Wallace decidió finalmente tomar el último vagón dormido en la noche de California.

 

Epílogo

Me aprestaba a subir y a dejar el estacionamiento, más bien el largo e infinito asfalto cubierto de noche, cuando veo cruzar hacia mí a una joven de pantalones cortos y una suave blusa de aire y transparencias. Venía de un automóvil estacionado al medio del asfalto, como si la nada la empujara hacia donde estaba. Apenas se fue acercando vi que traía dudas, el aire de las preocupaciones, pero no dejaba de sonreír, arte primario de la comunicación. Al fondo se divisaba otra mujer en bermudas y un niño que revoloteaba en las proximidades del automóvil. Sólo esperé que llegara.

—Buenas noches, tengo el carro dañado.

El vehículo estaba en el centro del mar de asfalto, y si no se movía a esas horas, era porque algo le sucedía. la mujer sonreía, como si todo se fuera a solucionar.

—Vamos a ver —dije.

Y nos encaminamos hacia la máquina, que descansaba plácidamente. Un Toyota Corolla, sedán, pero con motor electrónico, como los de ahora.

—No arranca, ni se inmuta, no da señales de vida.

—Bueno, puede ser la batería y por ahí nos vamos. Jumper, y el motor quieto, como un ángel. No da señales el motor. La máquina está absorta en sí misma, no aletea. La atmósfera tibia, descomplicada, es lo más próximo a la realidad. Los gestos son los de siempre, interrogantes, llamadas de celulares, exclamaciones y la luna sigue aclarándose.

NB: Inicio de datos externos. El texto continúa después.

Ubiquinone and other terpenoid-quinone biosynthesis in an organism or community that the file does not name
Subsystem of allOutput (diCenzo-GC/S_meliloti_pSymA_swapping), a genome-scale metabolic model of an organism or community that the file does not name. It holds 14 reactions and 9 genes.
The model file names no subsystems; reactions are grouped by the subsystem or pathway that their identifiers have in BiGG, VMH, KEGG or MetaCyc.

- 2-Oxoglutarate + L-Tyrosine <-> L-Glutamate + p-hydroxyphenylpyruvate in the cytosol. L-Tyrosine:2-oxoglutarate aminotransferase (EC 2.6.1.1, 2.6.1.5, 2.6.1.57), encoded by smc00385 or (smc00385).
- O2 + p-hydroxyphenylpyruvate -> CO2 + Homogentisate in the cytosol. 4-Hydroxyphenylpyruvate:oxygen oxidoreductase (EC 1.13.11.27), encoded by (smc03211 or Annotation_Ak83.CDS.9727) or (smc03211).
- Chorismate -> Pyruvate + 4-Hydroxybenzoate in the cytosol. chorismate pyruvate-lyase (4-hydroxybenzoate-forming) (EC 4.1.3.40), encoded by unknown gene.
- 4-Hydroxybenzoate + Farnesylfarnesylgeraniol -> PPi + 3-Octaprenyl-4-hydroxybenzoate in the cytosol. Hydroxybenzoate octaprenyltransferase (EC 2.5.1.-, 2.5.1.39), encoded by smc00988 or (smc00988).
- H+ + 3-Octaprenyl-4-hydroxybenzoate -> CO2 + 2-Octaprenylphenol in the cytosol. Octaprenyl-hydroxybenzoate decarboxylase (EC 4.1.1.-), encoded by (Annotation_Ak83.CDS.9513) or (Annotation_Ak83.CDS.9512).
- NADPH + H+ + O2 + 2-Octaprenylphenol -> NADP + H2O + 2-Octaprenyl-6-hydroxyphenol in the cytosol. rxn03394 (EC 1.14.13.-), encoded by smc01156 or (smc01156).
- S-Adenosyl-L-methionine + 2-Octaprenyl-6-hydroxyphenol -> H+ + S-Adenosyl-homocysteine + 2-Octaprenyl-6-methoxyphenol in the cytosol. 2-octaprenyl-6-hydroxyphenol methylase (EC 2.1.1.222), encoded by smc02440 or (smc02440).
- Chorismate -> Isochorismate in the cytosol. Chorismate hydroxymutase (EC 5.4.4.2, 5.4.99.6), encoded by unknown gene.
- SHCHC -> H2O + Succinylbenzoate in the cytosol. O-succinylbenzoate-CoA synthase (EC 4.2.1.113), encoded by unknown gene.
- CoA + H+ + ATP + Succinylbenzoate -> PPi + AMP + Succinylbenzoyl-CoA in the cytosol. O-Succinylbenzoate:CoA ligase (AMP-forming) (EC 6.2.1.26), encoded by unknown gene.
- S-Adenosyl-L-methionine + 2-Octaprenyl-6-methoxy-1,4-benzoquinone -> H+ + S-Adenosyl-homocysteine + 2-Octaprenyl-3-methyl-6-methoxy-1,4-benzoquinone in the cytosol. rxn03397_c0 (EC 2.1.1.201), encoded by smc01155 or (smc01155).
- NADPH + O2 + 2-Octaprenyl-3-methyl-6-methoxy-1,4-benzoquinone -> NADP + H2O + 2-Octaprenyl-3-methyl-5-hydroxy-6-methoxy-1,4-benzoquinone in the cytosol. 2-Octaprenyl-3-methyl-6-methoxy-1,4-benzoquinone ,NADPH2:oxygen (EC 1.14.13.-), encoded by unknown gene.
- S-Adenosyl-L-methionine + 2-Octaprenyl-3-methyl-5-hydroxy-6-methoxy-1,4-benzoquinone -> Ubiquinone-8 + S-Adenosyl-homocysteine in the cytosol. 3-demethylubiquinone-9 3-o-methyltransferase (EC 2.1.1.64), encoded by smc02440 or (smc02440).
- S-Adenosyl-L-methionine + Demethylphylloquinone -> H+ + S-Adenosyl-homocysteine + Vitamin K1 in the cytosol. rxn04674 (EC 2.1.1.163), encoded by smc01155 or (smc01155).

Genes: smc00385, smc03211, Annotation_Ak83.CDS.9727, Annotation_Ak83.CDS.9513, Annotation_Ak83.CDS.9512, smc01156, smc02440, smc01155, smc00988
denitrification_state (tracykuper/mimics): Alanine, aspartate and glutamate metabolism
Organism: Pseudomonas aeruginosa UCBPP-PA14
6 reactions and 9 genes.

1. Asparagine synthase (glutamine-hydrolysing), EC 6.3.5.4
   H2O + ATP + L-Aspartate + L-Glutamine → PPi + AMP + L-Glutamate + L-Asparagine + H+  (default)
   Genes: phzH [PA14_00640] or asnB [PA14_19370] or asnB [PA14_37560]

2. Glutamate racemase, EC 5.1.1.3
   L-Glutamate → D-Glutamate  (default)
   Genes: murI [PA14_61660]

3. Alanine racemase, EC 5.1.1.1
   L-Alanine → D-Alanine  (default)
   Genes: dadX [PA14_69990] or alr [PA14_65110]
   Note: *JAB 07/16/14 - corrected subsystem assignment; JAB 02/18/14 - PA4930 added as isozyme to improve gene essentiality predictions

4. D-Amino acid dehydrogenase, EC 1.4.99.1
   H2O + FAD + D-Alanine → NH3 + Pyruvate + FADH2  (default)
   Genes: dadA [PA14_70040]
   Note: *JAB 07/16/14 - corrected subsystem assignment; JAB 02/04/14 - MetaCyc indicates likely irreversibility

5. D-alanine-D-alanine ligase (reversible), EC 6.3.2.4
   ATP + 2 D-Alanine → ADP + Phosphate + H+ + Ala-Ala  (default)
   Genes: ddlB [PA14_57320] or ddlA [PA14_09600]
   Note: *JAB 07/16/14 - corrected subsystem assignment; JAB 02/03/14 - Metacyc indicates this direction is favored, removing reversible rxn13802 originally used in recon3

6. UDP-N-acetylmuramoyl-L-alanine synthetase, EC 6.3.2.8
   ATP + L-Alanine + UDP-MurNAc → ADP + Phosphate + H+ + UDP-N-acetylmuramoyl-L-alanine  (default)
   Genes: murC [PA14_57330]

Mientras conecto las dos máquinas pienso en Wallace, su soledad final, su riesgo de vida, lo que escribió, dijo, reflexionó, aportó, descubrió y aún no he leído. Notamos una interferencia de la alarma, suele suceder. Y seguimos intentándolo. Wallace, ¿qué fue lo que pasó? ¿La vida giró en redondo, bocabajo? Quién arma este rompecabezas sin cabeza, pareciera hablarnos la soga del silencio. Un pequeño gesto en medio de la noche y siento que el espejo nos mira, busca un reflejo ante la opacidad, él, que pareciera contener todos los rostros. (El hombre de la moto, vestido ridículamente, con esos sombreros de parques de entretenciones, pasa como una tromba entre uno y otro extremo de la realidad. Patrulla, eso se dirá a sí mismo) Wallace está aquí esta noche, me gustaría gritar. Pero es tan fácil que a uno le digan loco, y no es lo más importante, sino que no entenderían ni una sola palabra. El mar encontraría las palabras en alguna playa. Es apenas una gran verdad, así muere todo, como de rodillas sobre el asfalto. Se detiene uno de esos cuatro por cuatro que parece un búfalo en la noche y pregunta su chofer si necesitamos algo. El Toyota Corolla estaba dando extrañas señales de vida, un carraspeo muy alentador de parte del enfermo. —Gracias, parece que va a arrancar. Fueron palabras mágicas y tal vez un poco de intimidación de ese animal que bufaba sobre el asfalto y arrancó como un estruendo con sus cuatro patas enllantadas por la pradera de asfalto. Mientras se perdía en el pequeño horizonte, el vehículo insomne salía del sopor y se incorporaba como todo un campeón a seguir en la ruta, sabía que le esperaba la velocidad por el corredor Sur. Nos despedimos y yo ya estaba lejos hace mucho rato.